(TRY IT) Find the line in the entries below that contains "- H+ + L-lysine". Repeat it exactly, and every line after it through the line that contains "Subsystem: Lysine metabolism".

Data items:
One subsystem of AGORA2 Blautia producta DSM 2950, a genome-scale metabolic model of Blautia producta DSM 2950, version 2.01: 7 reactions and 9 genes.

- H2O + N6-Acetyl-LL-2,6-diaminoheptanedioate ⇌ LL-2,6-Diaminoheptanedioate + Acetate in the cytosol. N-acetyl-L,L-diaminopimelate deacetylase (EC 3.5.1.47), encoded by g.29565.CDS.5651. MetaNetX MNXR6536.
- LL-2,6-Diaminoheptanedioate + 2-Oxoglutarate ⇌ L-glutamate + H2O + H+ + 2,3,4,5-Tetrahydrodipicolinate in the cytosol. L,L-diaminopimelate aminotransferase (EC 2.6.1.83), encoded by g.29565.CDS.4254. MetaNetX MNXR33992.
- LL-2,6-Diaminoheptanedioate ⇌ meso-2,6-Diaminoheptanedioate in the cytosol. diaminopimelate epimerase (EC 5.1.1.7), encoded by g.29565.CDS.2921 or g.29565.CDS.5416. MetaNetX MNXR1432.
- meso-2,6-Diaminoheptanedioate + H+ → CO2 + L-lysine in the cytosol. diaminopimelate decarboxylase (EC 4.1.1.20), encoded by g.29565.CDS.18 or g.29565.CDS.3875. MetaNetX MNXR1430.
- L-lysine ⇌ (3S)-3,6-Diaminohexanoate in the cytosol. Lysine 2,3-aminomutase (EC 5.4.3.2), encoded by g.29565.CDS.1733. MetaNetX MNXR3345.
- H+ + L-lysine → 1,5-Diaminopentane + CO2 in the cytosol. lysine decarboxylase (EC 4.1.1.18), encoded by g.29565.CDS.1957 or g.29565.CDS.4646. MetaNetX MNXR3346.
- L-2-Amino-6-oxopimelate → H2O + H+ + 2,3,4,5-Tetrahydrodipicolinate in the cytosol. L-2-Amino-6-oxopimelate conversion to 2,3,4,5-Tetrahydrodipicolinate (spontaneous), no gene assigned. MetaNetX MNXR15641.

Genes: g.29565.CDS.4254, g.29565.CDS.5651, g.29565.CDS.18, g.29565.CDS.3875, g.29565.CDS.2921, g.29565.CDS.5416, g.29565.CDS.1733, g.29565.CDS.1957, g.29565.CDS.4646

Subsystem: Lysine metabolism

--

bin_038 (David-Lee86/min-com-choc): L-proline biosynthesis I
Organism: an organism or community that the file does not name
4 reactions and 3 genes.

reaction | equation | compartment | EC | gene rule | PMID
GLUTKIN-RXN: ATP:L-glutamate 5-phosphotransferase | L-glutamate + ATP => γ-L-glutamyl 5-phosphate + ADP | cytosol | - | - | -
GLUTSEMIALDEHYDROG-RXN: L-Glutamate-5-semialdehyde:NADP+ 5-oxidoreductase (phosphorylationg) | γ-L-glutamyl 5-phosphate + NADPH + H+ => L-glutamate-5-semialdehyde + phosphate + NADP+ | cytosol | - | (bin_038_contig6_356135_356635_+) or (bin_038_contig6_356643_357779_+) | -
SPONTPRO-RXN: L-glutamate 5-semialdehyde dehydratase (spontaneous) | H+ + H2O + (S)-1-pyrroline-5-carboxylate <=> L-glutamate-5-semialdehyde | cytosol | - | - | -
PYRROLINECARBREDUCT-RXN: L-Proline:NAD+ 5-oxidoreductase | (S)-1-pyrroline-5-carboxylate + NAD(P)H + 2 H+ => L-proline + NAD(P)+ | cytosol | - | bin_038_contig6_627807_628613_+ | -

(ANSWER BOX)
- H+ + L-lysine → 1,5-Diaminopentane + CO2 in the cytosol. lysine decarboxylase (EC 4.1.1.18), encoded by g.29565.CDS.1957 or g.29565.CDS.4646. MetaNetX MNXR3346.
- L-2-Amino-6-oxopimelate → H2O + H+ + 2,3,4,5-Tetrahydrodipicolinate in the cytosol. L-2-Amino-6-oxopimelate conversion to 2,3,4,5-Tetrahydrodipicolinate (spontaneous), no gene assigned. MetaNetX MNXR15641.

Genes: g.29565.CDS.4254, g.29565.CDS.5651, g.29565.CDS.18, g.29565.CDS.3875, g.29565.CDS.2921, g.29565.CDS.5416, g.29565.CDS.1733, g.29565.CDS.1957, g.29565.CDS.4646

Subsystem: Lysine metabolism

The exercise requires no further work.